Civil Rights room of the Old Depot Museum is the most trafficked space in the museum. Here, the events of Bloody Sunday, and several other transformative moments in the struggle for equal civil and voting rights, are placed into the local, historical context by answering the question of “Why Selma?” The events presented are further enliven by the fact that this room was once the ‘Colored Waiting Room’ of the former L&N Railroad Depot.

The Civil Rights room is now home to an unparalleled collection that, until the museum’s recent reorganization, was not made available to the public: 

  • the hospital log of the Good Samaritan Hospital recording both the death of Jimmie Lee Jackson and the treatment of African Americans who were admitted following the events of Bloody Sunday;

  • possessions belonging to Dr. Martin Luther King, Jr.;

  • arrest receipts for African American citizens who were charged for ‘parading without a permit’;

  • and many other artifacts and documents related to Selma’s role in the struggle for equal civil rights. 

In addition to the histories of ensalved African Americans, soldiers (WWII through Vietnam), and Civil Rights icons, the room features a collection of artifacts and a commissioned portrait related to Selma’s first African American Mayor, James Perkins, Jr. (b. 1952, elected 2000). 

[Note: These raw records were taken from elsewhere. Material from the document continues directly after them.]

Terpenoid backbone biosynthesis in an organism or community that the file does not name
Subsystem of GCF_001422545 (apachecolab/GEM-Generation-Pipeline), a genome-scale metabolic model of an organism or community that the file does not name. It holds 4 reactions and 2 genes.
The model file names no subsystems; reactions are grouped by the subsystem or pathway that their identifiers have in BiGG, VMH, KEGG or MetaCyc.

reaction | equation | compartment | EC | gene rule | PMID
Hydroxymethylglutaryl-CoA lyase | Hydroxymethylglutaryl CoA => Acetoacetate + Acetyl-CoA | cytosol | 4.1.3.4 | WP_056851283.1 | -
MECDPDH4E | 2-C-methyl-D-erythritol 2,4-cyclodiphosphate + Reduced ferredoxin + H+ <=> Oxidized ferredoxin + 1-hydroxy-2-methyl-2-(E)-butenyl 4-diphosphate + H2O | cytosol | - | - | -
1-hydroxy-2-methyl-2-(E)-butenyl 4-diphosphate reductase (dmpp) | 1-hydroxy-2-methyl-2-(E)-butenyl 4-diphosphate + H+ + NADPH => Dimethylallyl diphosphate + H2O + NADP+ | cytosol | 1.17.1.2 | WP_056851994.1 | -
1-hydroxy-2-methyl-2-(E)-butenyl 4-diphosphate reductase (ipdp) | 1-hydroxy-2-methyl-2-(E)-butenyl 4-diphosphate + H+ + NADPH => H2O + Isopentenyl diphosphate + NADP+ | cytosol | 1.17.1.2 | WP_056851994.1 | -

Genes: WP_056851994.1, WP_056851283.1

The reorganization and interpretive shift of the museum towards a focus on African American history and culture in the region directly aligns with several other changes in Selma, ranging from the establishment of the National Voting Right Museum and Institute and the National Park Service’s Selma Interpretative Center to the centric location of the city on the (1) Selma to Montgomery National Historic Trail and (2) the new, United States Civil Rights Trail that covers 130 sites in twelve states. 

 

Ambitious plans for the future

Junshan Liu of Auburn University’s McWhorter School of Building Science and Danielle Willkens of Georgia Institute of Technology’s School of Architecture have been studying the museum for a number of years. Through their research, the Old Depot Museum completed a comprehensive 3D-scan the museum and elements of its collections in order to bring the rich archive to homes and classrooms across the nation, and globe. Below are some of the pilot scans of the museum’s first floor and the Civil Rights room. You can read more about their findings here, “Race, Space, and Digital Interpretation at Selma’s Old Depot Museum.”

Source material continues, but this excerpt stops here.